> [Extracted records]
______________________________

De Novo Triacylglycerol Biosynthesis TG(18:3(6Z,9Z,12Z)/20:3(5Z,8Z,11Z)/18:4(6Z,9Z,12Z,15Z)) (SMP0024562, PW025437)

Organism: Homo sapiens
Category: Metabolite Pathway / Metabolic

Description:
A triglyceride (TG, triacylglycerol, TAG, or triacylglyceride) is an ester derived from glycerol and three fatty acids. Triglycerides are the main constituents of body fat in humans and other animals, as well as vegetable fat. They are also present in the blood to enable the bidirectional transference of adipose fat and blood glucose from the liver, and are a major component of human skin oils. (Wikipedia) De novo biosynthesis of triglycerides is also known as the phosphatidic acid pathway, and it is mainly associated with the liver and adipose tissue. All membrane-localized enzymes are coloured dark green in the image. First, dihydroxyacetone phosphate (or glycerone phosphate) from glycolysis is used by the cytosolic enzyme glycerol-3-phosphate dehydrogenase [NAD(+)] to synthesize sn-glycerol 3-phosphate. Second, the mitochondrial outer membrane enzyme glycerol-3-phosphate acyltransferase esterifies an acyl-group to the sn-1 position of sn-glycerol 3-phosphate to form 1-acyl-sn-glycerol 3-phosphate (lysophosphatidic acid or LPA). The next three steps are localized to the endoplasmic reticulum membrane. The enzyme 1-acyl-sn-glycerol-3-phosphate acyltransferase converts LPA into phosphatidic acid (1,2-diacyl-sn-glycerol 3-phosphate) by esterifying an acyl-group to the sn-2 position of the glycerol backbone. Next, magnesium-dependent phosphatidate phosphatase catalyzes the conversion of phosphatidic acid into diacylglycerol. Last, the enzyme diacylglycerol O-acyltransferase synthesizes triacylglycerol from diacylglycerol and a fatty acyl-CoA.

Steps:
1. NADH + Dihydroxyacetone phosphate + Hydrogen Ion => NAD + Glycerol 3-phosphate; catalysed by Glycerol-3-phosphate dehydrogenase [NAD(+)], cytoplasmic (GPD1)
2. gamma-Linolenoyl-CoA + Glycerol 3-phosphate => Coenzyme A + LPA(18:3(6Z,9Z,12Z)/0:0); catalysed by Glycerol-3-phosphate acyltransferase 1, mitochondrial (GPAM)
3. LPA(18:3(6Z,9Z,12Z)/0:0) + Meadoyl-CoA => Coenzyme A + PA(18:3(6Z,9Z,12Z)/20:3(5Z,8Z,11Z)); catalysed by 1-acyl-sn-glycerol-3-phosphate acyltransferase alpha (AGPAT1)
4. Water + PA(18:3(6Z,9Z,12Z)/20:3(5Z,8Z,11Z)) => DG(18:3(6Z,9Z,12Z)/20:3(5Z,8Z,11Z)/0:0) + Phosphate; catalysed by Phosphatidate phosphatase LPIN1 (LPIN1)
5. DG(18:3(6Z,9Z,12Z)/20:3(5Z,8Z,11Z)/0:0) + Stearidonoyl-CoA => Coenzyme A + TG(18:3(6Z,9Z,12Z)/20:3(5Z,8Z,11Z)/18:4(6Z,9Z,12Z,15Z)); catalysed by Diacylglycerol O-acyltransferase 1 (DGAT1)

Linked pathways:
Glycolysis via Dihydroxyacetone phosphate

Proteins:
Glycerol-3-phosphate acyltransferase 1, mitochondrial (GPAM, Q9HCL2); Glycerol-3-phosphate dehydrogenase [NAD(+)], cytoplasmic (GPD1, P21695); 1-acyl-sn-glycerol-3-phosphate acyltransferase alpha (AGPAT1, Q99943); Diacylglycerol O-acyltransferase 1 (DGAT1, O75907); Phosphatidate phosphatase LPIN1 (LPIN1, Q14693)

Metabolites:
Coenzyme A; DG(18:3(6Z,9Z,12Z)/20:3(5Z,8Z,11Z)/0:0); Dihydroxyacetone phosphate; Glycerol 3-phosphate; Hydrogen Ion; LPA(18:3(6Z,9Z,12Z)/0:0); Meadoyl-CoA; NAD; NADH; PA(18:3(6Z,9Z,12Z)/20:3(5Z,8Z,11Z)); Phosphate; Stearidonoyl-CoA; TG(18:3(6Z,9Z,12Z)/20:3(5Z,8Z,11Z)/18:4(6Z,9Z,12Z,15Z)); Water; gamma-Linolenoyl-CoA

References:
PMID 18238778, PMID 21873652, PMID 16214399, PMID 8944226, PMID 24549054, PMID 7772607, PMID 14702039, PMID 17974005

______________________________

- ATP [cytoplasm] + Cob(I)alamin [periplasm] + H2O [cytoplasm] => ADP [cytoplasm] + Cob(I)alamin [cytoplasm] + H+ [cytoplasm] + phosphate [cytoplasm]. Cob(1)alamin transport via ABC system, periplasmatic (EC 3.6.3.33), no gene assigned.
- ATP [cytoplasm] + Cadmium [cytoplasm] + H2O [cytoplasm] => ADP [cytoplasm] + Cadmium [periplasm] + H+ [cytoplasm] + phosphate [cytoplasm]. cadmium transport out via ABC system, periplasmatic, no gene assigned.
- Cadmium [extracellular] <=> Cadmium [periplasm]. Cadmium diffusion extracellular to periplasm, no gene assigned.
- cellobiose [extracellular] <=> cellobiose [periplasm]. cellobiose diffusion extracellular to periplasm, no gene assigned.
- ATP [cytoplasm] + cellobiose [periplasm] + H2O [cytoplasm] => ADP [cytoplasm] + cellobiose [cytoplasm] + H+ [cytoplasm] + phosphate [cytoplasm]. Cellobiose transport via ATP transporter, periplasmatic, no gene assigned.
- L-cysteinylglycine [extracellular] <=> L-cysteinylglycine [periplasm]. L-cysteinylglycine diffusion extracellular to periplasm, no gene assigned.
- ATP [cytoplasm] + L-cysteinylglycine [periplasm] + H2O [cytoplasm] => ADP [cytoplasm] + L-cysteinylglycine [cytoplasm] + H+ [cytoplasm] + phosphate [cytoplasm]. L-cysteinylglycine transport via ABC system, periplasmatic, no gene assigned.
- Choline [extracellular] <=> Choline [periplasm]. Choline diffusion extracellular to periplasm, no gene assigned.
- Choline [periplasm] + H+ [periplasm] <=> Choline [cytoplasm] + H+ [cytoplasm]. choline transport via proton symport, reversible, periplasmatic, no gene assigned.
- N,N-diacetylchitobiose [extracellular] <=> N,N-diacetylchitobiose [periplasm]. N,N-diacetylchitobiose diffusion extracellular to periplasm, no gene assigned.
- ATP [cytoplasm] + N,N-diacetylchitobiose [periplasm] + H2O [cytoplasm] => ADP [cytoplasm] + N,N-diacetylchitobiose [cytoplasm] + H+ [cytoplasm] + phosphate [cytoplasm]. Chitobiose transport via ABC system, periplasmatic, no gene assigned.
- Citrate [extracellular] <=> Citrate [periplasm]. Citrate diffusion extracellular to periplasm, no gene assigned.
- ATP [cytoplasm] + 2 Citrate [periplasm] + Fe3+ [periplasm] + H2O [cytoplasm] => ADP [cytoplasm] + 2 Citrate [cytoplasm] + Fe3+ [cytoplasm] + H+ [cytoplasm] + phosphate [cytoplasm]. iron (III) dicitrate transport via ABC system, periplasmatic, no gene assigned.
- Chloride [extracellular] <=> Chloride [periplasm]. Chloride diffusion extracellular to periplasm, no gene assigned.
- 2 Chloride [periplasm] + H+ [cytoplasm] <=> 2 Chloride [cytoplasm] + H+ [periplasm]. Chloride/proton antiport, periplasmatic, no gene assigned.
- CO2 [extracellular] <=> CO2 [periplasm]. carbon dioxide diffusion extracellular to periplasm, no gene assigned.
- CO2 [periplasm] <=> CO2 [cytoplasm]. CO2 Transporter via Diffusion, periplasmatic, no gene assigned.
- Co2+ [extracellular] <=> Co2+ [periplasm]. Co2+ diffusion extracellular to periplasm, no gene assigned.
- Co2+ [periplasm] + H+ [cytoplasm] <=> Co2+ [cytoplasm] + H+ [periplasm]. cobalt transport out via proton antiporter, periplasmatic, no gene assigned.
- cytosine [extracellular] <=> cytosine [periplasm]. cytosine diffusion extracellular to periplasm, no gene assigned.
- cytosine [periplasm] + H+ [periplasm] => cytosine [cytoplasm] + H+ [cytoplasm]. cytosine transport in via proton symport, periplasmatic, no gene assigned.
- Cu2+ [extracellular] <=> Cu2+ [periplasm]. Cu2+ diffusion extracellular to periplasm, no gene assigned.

______________________________

> [Work instruction] For the word "system", find every line in the data that holds it and copy that line.

> [Result below]
- ATP [cytoplasm] + Cob(I)alamin [periplasm] + H2O [cytoplasm] => ADP [cytoplasm] + Cob(I)alamin [cytoplasm] + H+ [cytoplasm] + phosphate [cytoplasm]. Cob(1)alamin transport via ABC system, periplasmatic (EC 3.6.3.33), no gene assigned.
- ATP [cytoplasm] + Cadmium [cytoplasm] + H2O [cytoplasm] => ADP [cytoplasm] + Cadmium [periplasm] + H+ [cytoplasm] + phosphate [cytoplasm]. cadmium transport out via ABC system, periplasmatic, no gene assigned.
- ATP [cytoplasm] + L-cysteinylglycine [periplasm] + H2O [cytoplasm] => ADP [cytoplasm] + L-cysteinylglycine [cytoplasm] + H+ [cytoplasm] + phosphate [cytoplasm]. L-cysteinylglycine transport via ABC system, periplasmatic, no gene assigned.
- ATP [cytoplasm] + N,N-diacetylchitobiose [periplasm] + H2O [cytoplasm] => ADP [cytoplasm] + N,N-diacetylchitobiose [cytoplasm] + H+ [cytoplasm] + phosphate [cytoplasm]. Chitobiose transport via ABC system, periplasmatic, no gene assigned.
- ATP [cytoplasm] + 2 Citrate [periplasm] + Fe3+ [periplasm] + H2O [cytoplasm] => ADP [cytoplasm] + 2 Citrate [cytoplasm] + Fe3+ [cytoplasm] + H+ [cytoplasm] + phosphate [cytoplasm]. iron (III) dicitrate transport via ABC system, periplasmatic, no gene assigned.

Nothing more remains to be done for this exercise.